[DATA IN THIS EXERCISE — start]
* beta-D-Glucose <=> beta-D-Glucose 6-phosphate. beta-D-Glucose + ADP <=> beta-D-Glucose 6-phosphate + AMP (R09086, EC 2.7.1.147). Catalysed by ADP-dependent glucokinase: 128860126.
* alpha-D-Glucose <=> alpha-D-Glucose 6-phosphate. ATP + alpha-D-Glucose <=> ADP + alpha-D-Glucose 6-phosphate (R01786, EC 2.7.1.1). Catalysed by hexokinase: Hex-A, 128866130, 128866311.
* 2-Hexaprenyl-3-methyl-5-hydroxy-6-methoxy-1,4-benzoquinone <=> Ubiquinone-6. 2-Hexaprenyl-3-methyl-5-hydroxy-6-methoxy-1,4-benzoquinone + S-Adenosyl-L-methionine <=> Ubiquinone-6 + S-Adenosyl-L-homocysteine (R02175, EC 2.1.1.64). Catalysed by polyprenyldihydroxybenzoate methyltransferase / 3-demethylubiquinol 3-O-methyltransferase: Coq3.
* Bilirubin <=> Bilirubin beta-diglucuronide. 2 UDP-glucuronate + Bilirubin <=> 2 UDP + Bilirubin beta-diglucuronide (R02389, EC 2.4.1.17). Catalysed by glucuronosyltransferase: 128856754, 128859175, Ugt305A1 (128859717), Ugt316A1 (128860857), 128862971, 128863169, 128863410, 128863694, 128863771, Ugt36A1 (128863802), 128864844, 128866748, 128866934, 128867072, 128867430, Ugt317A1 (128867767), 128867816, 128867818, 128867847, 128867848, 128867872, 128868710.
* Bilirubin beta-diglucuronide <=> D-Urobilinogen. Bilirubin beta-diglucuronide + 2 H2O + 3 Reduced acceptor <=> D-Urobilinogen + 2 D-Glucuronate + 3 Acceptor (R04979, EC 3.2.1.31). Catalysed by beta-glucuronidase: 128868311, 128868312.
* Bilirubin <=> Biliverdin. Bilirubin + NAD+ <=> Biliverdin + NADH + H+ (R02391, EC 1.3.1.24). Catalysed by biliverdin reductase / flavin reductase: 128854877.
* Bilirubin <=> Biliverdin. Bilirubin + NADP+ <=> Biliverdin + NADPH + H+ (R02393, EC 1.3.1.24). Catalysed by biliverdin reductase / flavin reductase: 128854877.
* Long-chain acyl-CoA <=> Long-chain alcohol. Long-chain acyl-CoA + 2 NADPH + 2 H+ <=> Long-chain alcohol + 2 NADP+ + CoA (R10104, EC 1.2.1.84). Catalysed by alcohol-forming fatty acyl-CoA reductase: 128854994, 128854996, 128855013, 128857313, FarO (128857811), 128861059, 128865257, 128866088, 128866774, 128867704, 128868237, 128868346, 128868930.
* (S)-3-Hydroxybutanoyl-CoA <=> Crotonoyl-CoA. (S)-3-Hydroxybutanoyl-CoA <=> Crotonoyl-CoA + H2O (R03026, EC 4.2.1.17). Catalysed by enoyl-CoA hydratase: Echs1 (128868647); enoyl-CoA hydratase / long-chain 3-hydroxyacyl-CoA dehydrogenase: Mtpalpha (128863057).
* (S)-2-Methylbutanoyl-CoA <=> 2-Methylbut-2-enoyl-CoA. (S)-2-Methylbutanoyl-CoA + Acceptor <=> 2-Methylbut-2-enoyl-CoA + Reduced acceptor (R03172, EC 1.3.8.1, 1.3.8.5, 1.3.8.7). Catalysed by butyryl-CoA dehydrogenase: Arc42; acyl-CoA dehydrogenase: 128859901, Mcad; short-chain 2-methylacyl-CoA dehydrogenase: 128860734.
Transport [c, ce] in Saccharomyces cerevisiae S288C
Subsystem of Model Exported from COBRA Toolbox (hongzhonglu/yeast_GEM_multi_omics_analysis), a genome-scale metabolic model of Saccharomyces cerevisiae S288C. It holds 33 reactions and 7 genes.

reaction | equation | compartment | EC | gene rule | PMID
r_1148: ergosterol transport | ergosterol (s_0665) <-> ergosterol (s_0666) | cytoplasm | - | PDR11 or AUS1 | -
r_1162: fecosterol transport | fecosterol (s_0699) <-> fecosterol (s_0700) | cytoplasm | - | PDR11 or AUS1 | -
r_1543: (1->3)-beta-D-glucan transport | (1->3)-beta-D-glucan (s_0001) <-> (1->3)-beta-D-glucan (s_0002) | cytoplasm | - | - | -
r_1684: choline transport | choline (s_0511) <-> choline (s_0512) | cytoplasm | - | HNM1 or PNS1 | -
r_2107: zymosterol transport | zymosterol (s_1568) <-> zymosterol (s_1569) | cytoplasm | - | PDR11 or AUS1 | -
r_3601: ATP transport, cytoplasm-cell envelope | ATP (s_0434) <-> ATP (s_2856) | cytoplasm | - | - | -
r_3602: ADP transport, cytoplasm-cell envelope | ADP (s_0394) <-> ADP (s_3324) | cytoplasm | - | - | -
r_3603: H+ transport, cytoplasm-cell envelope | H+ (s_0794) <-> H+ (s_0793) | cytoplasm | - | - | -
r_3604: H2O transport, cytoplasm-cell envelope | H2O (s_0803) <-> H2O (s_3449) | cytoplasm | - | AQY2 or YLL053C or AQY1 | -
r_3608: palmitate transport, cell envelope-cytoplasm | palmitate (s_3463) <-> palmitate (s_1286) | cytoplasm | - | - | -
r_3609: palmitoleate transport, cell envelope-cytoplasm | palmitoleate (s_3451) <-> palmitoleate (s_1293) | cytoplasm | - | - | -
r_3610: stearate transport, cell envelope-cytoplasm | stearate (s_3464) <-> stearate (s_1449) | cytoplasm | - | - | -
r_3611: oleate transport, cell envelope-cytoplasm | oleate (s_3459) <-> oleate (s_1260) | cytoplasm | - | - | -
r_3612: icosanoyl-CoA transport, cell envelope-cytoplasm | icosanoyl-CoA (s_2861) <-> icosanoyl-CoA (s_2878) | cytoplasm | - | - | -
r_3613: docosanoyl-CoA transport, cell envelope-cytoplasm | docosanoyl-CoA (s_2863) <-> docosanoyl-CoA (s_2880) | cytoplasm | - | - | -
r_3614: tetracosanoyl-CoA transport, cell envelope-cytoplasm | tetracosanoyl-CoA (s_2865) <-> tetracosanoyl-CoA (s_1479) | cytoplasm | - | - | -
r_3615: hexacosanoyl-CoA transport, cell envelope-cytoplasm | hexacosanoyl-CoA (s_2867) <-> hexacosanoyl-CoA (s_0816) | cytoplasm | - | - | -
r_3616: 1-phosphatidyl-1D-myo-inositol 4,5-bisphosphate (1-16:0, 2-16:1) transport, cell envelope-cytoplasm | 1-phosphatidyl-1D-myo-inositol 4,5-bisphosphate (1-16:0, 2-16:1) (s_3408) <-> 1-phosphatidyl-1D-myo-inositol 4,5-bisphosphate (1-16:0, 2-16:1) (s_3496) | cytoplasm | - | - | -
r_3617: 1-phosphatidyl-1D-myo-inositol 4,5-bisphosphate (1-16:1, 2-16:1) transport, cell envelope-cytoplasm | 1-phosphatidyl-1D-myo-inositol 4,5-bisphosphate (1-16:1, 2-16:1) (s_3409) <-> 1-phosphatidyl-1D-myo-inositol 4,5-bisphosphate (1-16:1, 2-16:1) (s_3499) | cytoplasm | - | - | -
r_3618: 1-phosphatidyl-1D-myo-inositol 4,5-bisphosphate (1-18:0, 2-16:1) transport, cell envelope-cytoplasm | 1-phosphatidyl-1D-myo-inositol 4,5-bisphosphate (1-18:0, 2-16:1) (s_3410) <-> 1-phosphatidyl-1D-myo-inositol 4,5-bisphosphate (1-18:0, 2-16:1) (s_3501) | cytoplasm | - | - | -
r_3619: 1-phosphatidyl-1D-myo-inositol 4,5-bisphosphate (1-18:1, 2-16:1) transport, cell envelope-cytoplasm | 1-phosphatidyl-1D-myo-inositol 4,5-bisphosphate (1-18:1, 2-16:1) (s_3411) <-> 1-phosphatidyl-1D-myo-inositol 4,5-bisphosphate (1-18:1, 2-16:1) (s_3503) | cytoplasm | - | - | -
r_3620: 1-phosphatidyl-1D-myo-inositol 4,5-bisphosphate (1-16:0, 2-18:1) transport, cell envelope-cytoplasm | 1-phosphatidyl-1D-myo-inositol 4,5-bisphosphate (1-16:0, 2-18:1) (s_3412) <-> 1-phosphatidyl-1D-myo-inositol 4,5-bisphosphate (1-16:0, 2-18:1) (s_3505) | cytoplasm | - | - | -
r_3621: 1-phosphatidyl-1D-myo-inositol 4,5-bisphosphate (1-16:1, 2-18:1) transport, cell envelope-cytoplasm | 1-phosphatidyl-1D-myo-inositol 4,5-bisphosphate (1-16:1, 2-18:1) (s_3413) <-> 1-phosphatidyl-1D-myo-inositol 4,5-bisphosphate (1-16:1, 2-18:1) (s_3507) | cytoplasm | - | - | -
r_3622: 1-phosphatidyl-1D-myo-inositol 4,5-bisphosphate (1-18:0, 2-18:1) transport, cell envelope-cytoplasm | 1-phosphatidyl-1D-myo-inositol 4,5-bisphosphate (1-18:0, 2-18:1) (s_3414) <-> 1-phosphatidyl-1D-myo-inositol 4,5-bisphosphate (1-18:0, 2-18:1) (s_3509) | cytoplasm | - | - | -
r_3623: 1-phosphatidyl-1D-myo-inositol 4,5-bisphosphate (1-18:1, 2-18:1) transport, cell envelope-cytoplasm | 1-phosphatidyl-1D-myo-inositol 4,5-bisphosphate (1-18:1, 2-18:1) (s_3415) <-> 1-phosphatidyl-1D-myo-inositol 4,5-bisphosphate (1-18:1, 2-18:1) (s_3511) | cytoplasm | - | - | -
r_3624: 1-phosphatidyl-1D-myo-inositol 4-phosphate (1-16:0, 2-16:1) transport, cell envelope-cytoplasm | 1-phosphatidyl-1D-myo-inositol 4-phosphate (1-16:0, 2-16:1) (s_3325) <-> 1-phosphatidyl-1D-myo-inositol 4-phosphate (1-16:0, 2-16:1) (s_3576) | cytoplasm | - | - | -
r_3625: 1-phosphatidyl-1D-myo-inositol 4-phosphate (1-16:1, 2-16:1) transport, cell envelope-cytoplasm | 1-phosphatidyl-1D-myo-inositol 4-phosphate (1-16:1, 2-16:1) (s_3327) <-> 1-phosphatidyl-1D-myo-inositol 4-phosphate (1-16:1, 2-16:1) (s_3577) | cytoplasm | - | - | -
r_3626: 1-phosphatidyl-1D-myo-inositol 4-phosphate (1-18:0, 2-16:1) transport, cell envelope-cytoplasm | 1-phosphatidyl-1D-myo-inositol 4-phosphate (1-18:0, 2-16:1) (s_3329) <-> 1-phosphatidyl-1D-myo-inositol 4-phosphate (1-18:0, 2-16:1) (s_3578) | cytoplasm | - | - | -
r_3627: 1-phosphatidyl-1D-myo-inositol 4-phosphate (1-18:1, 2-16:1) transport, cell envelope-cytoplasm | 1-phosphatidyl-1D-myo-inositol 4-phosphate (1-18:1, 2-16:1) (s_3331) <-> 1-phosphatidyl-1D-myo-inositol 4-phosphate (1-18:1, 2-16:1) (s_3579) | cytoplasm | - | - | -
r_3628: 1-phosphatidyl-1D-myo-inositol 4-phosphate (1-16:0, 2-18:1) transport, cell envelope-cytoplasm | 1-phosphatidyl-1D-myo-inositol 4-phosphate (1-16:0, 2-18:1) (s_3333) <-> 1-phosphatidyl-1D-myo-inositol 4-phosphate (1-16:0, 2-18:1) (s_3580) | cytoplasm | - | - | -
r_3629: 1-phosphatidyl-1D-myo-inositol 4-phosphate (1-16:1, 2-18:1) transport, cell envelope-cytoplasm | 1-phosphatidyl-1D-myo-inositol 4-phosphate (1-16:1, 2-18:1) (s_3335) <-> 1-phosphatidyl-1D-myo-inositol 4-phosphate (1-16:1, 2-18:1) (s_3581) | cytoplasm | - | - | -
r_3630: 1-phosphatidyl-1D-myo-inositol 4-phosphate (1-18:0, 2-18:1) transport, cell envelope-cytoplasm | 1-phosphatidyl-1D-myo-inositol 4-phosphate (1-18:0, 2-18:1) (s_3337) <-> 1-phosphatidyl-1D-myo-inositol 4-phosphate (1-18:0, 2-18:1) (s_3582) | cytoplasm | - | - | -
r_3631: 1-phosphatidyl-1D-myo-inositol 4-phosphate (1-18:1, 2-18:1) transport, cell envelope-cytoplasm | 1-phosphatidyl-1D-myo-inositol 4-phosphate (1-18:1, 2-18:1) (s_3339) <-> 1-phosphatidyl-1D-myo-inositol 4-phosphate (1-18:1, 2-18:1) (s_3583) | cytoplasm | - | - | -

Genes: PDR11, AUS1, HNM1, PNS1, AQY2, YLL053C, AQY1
[DATA IN THIS EXERCISE — finish]
[DATA IN THIS EXERCISE — start]
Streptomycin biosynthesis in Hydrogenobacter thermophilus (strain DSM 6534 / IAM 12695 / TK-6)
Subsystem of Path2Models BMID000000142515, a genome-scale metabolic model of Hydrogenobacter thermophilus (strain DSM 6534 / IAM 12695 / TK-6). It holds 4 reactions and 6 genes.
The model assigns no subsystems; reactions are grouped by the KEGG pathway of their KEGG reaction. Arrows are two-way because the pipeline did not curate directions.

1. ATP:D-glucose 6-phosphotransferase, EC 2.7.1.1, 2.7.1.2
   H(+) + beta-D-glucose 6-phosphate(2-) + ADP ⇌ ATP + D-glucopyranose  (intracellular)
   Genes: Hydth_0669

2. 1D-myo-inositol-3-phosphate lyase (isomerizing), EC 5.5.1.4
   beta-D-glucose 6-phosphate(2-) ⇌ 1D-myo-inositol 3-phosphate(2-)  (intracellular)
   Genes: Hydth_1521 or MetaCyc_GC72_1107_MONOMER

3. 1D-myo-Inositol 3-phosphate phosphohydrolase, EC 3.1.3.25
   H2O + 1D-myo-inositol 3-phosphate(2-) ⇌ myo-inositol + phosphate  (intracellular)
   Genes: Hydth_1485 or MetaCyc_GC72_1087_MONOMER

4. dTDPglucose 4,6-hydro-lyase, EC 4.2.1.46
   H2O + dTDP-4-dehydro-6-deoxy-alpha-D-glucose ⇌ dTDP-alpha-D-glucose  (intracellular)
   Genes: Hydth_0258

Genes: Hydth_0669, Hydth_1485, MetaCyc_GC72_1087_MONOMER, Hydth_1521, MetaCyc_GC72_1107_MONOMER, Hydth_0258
[DATA IN THIS EXERCISE — finish]
[DATA IN THIS EXERCISE — start]
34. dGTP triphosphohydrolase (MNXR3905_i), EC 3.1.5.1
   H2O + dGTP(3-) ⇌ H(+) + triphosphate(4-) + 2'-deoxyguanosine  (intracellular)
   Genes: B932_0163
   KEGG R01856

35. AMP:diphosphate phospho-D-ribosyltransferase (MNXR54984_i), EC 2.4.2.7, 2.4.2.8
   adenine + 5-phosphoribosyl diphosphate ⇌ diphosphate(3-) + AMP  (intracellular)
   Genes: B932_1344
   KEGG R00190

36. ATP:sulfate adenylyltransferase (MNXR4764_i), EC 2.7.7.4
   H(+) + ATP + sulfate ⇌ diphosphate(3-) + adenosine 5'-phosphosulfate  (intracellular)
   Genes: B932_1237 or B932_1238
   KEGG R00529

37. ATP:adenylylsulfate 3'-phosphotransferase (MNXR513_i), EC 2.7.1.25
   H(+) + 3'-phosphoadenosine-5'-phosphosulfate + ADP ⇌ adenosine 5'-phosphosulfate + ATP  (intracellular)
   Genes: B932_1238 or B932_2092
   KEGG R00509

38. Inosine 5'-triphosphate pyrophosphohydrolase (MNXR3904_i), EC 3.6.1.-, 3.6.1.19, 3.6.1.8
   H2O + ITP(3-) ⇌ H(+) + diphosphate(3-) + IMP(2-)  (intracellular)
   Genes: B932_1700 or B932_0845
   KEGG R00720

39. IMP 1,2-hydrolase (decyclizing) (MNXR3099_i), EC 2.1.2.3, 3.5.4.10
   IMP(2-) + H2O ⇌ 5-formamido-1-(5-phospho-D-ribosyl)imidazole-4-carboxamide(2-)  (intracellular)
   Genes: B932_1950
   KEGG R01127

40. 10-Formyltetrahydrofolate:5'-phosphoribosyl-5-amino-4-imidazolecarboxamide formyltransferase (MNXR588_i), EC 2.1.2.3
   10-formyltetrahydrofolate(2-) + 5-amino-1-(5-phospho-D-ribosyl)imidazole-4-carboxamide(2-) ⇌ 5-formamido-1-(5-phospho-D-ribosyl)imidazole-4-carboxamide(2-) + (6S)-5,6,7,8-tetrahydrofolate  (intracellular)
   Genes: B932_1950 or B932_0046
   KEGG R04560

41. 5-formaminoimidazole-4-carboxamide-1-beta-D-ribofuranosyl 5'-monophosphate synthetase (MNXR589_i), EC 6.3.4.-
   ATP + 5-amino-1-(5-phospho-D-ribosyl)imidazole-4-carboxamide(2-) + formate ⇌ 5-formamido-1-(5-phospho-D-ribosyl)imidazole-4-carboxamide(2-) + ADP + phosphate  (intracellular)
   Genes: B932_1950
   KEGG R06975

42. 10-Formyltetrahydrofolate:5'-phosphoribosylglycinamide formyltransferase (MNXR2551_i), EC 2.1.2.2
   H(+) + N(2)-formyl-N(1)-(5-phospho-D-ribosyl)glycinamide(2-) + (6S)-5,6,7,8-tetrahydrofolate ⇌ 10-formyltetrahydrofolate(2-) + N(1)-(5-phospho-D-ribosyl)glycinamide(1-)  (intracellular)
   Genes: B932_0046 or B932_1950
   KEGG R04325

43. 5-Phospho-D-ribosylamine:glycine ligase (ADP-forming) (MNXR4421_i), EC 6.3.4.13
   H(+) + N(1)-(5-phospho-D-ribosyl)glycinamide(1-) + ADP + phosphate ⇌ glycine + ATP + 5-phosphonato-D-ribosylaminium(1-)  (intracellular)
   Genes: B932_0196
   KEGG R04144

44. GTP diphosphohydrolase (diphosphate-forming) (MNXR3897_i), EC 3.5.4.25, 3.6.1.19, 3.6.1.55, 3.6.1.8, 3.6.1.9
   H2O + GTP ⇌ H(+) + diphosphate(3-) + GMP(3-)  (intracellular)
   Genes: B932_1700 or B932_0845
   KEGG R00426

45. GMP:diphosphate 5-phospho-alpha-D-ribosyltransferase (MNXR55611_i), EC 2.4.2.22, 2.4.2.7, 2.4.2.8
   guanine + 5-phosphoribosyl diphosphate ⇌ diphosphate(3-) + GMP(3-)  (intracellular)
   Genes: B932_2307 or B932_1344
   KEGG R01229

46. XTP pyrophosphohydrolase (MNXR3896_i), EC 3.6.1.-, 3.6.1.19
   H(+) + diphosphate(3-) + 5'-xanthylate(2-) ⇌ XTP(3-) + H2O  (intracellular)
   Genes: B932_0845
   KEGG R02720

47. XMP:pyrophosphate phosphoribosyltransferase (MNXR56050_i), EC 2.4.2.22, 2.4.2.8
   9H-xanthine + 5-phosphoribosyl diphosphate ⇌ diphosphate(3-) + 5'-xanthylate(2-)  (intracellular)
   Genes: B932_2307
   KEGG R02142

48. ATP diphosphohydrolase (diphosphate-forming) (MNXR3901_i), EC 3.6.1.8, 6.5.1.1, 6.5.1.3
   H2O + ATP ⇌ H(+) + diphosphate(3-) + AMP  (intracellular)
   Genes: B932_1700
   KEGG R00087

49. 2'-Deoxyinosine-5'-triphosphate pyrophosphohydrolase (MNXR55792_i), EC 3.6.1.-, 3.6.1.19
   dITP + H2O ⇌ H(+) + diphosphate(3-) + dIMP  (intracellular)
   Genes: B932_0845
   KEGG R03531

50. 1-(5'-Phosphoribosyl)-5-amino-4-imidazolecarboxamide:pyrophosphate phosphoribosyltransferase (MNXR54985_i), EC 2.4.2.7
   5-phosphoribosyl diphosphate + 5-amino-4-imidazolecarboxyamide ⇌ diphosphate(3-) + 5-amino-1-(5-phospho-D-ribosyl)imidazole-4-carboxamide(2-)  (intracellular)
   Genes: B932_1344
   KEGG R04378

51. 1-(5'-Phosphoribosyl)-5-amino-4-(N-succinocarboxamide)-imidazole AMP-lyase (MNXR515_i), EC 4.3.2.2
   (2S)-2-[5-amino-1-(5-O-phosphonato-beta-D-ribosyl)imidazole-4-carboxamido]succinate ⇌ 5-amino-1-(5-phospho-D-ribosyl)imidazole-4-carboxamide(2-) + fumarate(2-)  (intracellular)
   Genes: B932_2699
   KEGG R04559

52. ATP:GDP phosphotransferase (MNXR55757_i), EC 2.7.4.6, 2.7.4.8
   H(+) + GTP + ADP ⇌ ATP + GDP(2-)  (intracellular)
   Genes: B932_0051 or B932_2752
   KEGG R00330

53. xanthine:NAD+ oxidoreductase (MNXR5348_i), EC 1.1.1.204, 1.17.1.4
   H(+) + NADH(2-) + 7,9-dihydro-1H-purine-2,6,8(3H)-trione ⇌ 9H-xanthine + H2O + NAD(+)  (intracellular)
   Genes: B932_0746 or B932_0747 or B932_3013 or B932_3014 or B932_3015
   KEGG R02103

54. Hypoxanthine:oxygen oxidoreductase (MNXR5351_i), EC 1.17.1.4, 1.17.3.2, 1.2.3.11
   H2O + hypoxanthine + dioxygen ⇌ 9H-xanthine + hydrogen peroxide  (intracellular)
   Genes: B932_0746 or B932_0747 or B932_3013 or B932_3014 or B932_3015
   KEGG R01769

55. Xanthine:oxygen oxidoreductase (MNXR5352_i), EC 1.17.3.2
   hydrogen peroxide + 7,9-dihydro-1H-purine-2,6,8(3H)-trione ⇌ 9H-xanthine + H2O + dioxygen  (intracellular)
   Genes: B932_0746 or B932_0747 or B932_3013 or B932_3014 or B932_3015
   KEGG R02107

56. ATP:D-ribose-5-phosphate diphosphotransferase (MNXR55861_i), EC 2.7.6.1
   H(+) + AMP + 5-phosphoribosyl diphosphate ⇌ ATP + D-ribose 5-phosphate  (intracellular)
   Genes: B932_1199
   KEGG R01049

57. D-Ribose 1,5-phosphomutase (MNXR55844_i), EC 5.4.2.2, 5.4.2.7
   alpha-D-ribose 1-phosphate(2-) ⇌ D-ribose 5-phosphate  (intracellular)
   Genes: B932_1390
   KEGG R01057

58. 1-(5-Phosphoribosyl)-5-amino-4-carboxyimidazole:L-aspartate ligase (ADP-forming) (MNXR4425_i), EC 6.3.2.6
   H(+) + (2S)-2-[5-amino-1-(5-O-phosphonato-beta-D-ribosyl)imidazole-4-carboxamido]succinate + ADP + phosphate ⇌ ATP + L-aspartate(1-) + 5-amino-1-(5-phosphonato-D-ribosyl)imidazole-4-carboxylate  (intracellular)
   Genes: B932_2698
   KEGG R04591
[DATA IN THIS EXERCISE — finish]
EXERCISE DETAILS
Above are the lines; repeat exactly the ones from the line containing "r_3608: palmitate transport, cell" down to the line containing "r_3611: oleate transport, cell", both inclusive.

TASK SOLUTION
r_3608: palmitate transport, cell envelope-cytoplasm | palmitate (s_3463) <-> palmitate (s_1286) | cytoplasm | - | - | -
r_3609: palmitoleate transport, cell envelope-cytoplasm | palmitoleate (s_3451) <-> palmitoleate (s_1293) | cytoplasm | - | - | -
r_3610: stearate transport, cell envelope-cytoplasm | stearate (s_3464) <-> stearate (s_1449) | cytoplasm | - | - | -
r_3611: oleate transport, cell envelope-cytoplasm | oleate (s_3459) <-> oleate (s_1260) | cytoplasm | - | - | -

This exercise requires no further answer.